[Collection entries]
########

Compound: Doramapimod
Species: Homo sapiens
Database: DSigDB
Evidence: kinase inhibitor profiling, Roche panel

Targets (2):
- MAPK14 (mitogen-activated protein kinase 14): Ki 7.94328 nM
- MAPK9 (mitogen-activated protein kinase 9): Ki 6.30957 nM
Subacute Sclerosing Panencephalitis
Homo sapiens, Harmonizome dataset DisGeNET Gene-Disease Associations

A viral infectious disease that results_in infection located_in brain, has_material_basis_in Measles virus which is immune resistant (which can be a result of a mutation of the virus itself). (Human Disease Ontology, DOID_8970)

Link: https://www.disgenet.org/browser/0/1/0/C0038522
Set type: disease
Association: gene-disease associations curated from genetic association studies
Measurement: genetic association by data aggregation from genome-wide association and other genetic association studies

Genes (47):
- PGM3 (phosphoglucomutase 3)
- GCG (glucagon)
- IL2 (interleukin 2)
- LBR (lamin B receptor)
- GZMB (granzyme B)
- SNCA (synuclein alpha)
- IRF1 (interferon regulatory factor 1)
- RPL17-C18orf32 (RPL17-C18orf32 readthrough)
- IL18 (interleukin 18)
- TLR4 (toll like receptor 4)
- IL17A (interleukin 17A)
- TLR3 (toll like receptor 3)
- TNF (tumor necrosis factor)
- IL4 (interleukin 4)
- IL12B (interleukin 12B)
- IFNL1 (interferon lambda 1)
- IL22 (interleukin 22)
- NECTIN4 (nectin cell adhesion molecule 4)
- TIMP1 (TIMP metallopeptidase inhibitor 1)
- IL12RB1 (interleukin 12 receptor subunit beta 1)
- RPL17 (ribosomal protein L17)
- IL23A (interleukin 23 subunit alpha)
- EDNRA (endothelin receptor type A)
- PYCR1 (pyrroline-5-carboxylate reductase 1)
- MYBPH (myosin binding protein H)
- EDN1 (endothelin 1)
- IL17F (interleukin 17F)
- CD38 (CD38 molecule)
- IL6 (interleukin 6)
- SCN1A (sodium voltage-gated channel alpha subunit 1)
- GNLY (granulysin)
- MMP9 (matrix metallopeptidase 9)
- SPATA2 (spermatogenesis associated 2)
- IFNG (interferon gamma)
- AGTR1 (angiotensin II receptor type 1)
- ACE (angiotensin I converting enzyme)
- IFNA2 (interferon alpha 2)
- IL10 (interleukin 10)
- IFNL3 (interferon lambda 3)
- GLO1 (glyoxalase I)
- MYOM2 (myomesin 2)
- HLA-A (major histocompatibility complex, class I, A)
- IFNB1 (interferon beta 1)
- CD46 (CD46 molecule)
- MX1 (MX dynamin like GTPase 1)
- SDC1 (syndecan 1)
- PDCD1 (programmed cell death 1)
Organism: Rattus norvegicus
Source: Gene Ontology annotations
Aspect: molecular function
Evidence codes: IBA biological aspect of ancestor; IDA direct assay; IEA electronic annotation; ISO sequence orthology; ISS sequence or structural similarity

Genes annotated directly (9):
- Lcat (lecithin cholesterol acyltransferase): enables, IEA; ISO
- Lipe (lipase E, hormone sensitive type): enables, IDA PMID:10694408; IDA PMID:9162045; IBA; IEA; 1 more
- Ldah (lipid droplet associated hydrolase): enables, IEA; ISS; ISO
- Lipa (lipase A, lysosomal acid type): enables, IDA PMID:10419291; IEA; IBA; ISO
- Cel (carboxyl ester lipase): enables, IDA PMID:1999399; IDA PMID:2688744; IEA; ISS; 2 more
- Lipj (lipase family member J): enables, IEA; IBA
- Nceh1 (neutral cholesterol ester hydrolase 1): enables, IEA
- Ces1d (carboxylesterase 1D): enables, ISS; ISO
- Lipo1 (lipase, member O1): enables, IBA

GO term: sterol ester esterase activity
Catalysis of the reaction: a sterol ester + H2O = a fatty acid + a sterol + H+.
Identifier: GO:0004771
Synonyms: sterol esterase activity
Parent terms: is a lipase activity; is a carboxylic ester hydrolase activity
Phenotype: Early ossification of capital femoral epiphyses
Species: Homo sapiens
Database: Human Phenotype Ontology gene annotations
Description: Developmental acceleration of ossification of the proximal epiphysis of the femur.
Identifier: HP:0008797
Parent terms: is a Abnormal ossification involving the femoral head and neck; is a Abnormality of the epiphysis of the femoral head; is a Abnormal epiphyseal ossification

Genes with this phenotype in their diseases (2):
- CSPP1 (centrosome and spindle pole associated protein 1): Joubert syndrome with Jeune asphyxiating thoracic dystrophy (ORPHA:397715, occasional)
- KIAA0586 (KIAA0586): Joubert syndrome with Jeune asphyxiating thoracic dystrophy (ORPHA:397715, occasional)
Organism: Caenorhabditis elegans
Source: Gene Ontology annotations
Aspect: biological process
Evidence codes: IMP mutant phenotype

Genes annotated directly (1):
- unc-42 (Homeobox protein unc-42): involved in, IMP PMID:34165428

GO term: larval locomotory behavior
Locomotory behavior in a larval (immature) organism.
Identifier: GO:0008345
Synonyms: larval locomotory behaviour
Parent terms: is a locomotory behavior; is a larval behavior
Tonsil-L2-Tfh-LZ-GC
Homo sapiens, Enrichr library Azimuth 2023

Set type: marker genes of a cell type
Resource: https://azimuth.hubmapconsortium.org/

Genes (9):
HEYL TNFRSF25 DENND2D EPB41 NFIA LCK SELENON GBP2 ELAPOR1
GO term: phosphogluconate dehydrogenase (decarboxylating) activity
Species: Schizosaccharomyces pombe
Database: Gene Ontology annotations
Description: Catalysis of the reaction: 6-phospho-D-gluconate + NADP+ = D-ribulose 5-phosphate + CO2 + NADPH + H+.
Identifier: GO:0004616
Parent terms: is a oxidoreductase activity, acting on the CH-OH group of donors, NAD or NADP as acceptor
Aspect: molecular function
Evidence codes: EXP inferred from experiment; IBA biological aspect of ancestor; IDA direct assay; IEA electronic annotation

Genes annotated directly (1):
- gnd1 (phosphogluconate dehydrogenase): enables, IDA PMID:10099784; IDA PMID:7840611; IDA PMID:7840612; EXP (part of pentose-phosphate shunt, oxidative branch) PMID:9872416; 2 more
GO term: positive regulation of mitochondrial outer membrane permeabilization involved in apoptotic signaling pathway
Species: Canis lupus familiaris
Database: Gene Ontology annotations
Description: Any process that activates or increases the frequency, rate or extent of mitochondrial outer membrane permeabilization involved in apoptotic signaling pathway.
Identifier: GO:1901030
Synonyms: positive regulation of MOMP; up regulation of mitochondrial outer membrane permeabilization; up regulation of MOMP; up-regulation of mitochondrial outer membrane permeabilization; up-regulation of MOMP; upregulation of mitochondrial outer membrane permeabilization
Parent terms: is a positive regulation of organelle organization; is a positive regulation of mitochondrial membrane permeability; is a positive regulation of transport; is a regulation of mitochondrial outer membrane permeabilization involved in apoptotic signaling pathway
Regulates: positively regulates mitochondrial outer membrane permeabilization
Aspect: biological process
Evidence codes: IEA electronic annotation

Genes annotated directly: involved in, IEA (5):
GSK3A GSK3B HIP1R LRRK2 ZNF205
GO term: ubiquitin-protein transferase activator activity
Species: Dictyostelium discoideum
Database: Gene Ontology annotations
Description: Binds to and increases the activity of a ubiquitin-protein transferase.
Identifier: GO:0097027
Parent terms: is a enzyme activator activity; is a ubiquitin-protein transferase regulator activity
Child terms with annotated genes: ubiquitin ligase activator activity (3)
Aspect: molecular function
Evidence codes: IEA electronic annotation

Genes annotated directly (2):
- cdc20 (WD40 repeat-containing protein): enables, IEA
- cdh1 (WD40 repeat-containing protein): enables, IEA

Further genes annotated to more specific terms (1):
pex12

########

▶ [EXERCISE BRIEF]
Please say how many lines in the entries hold the string "thoracic". Give only the number.

▶ [WORKED SOLUTION]
2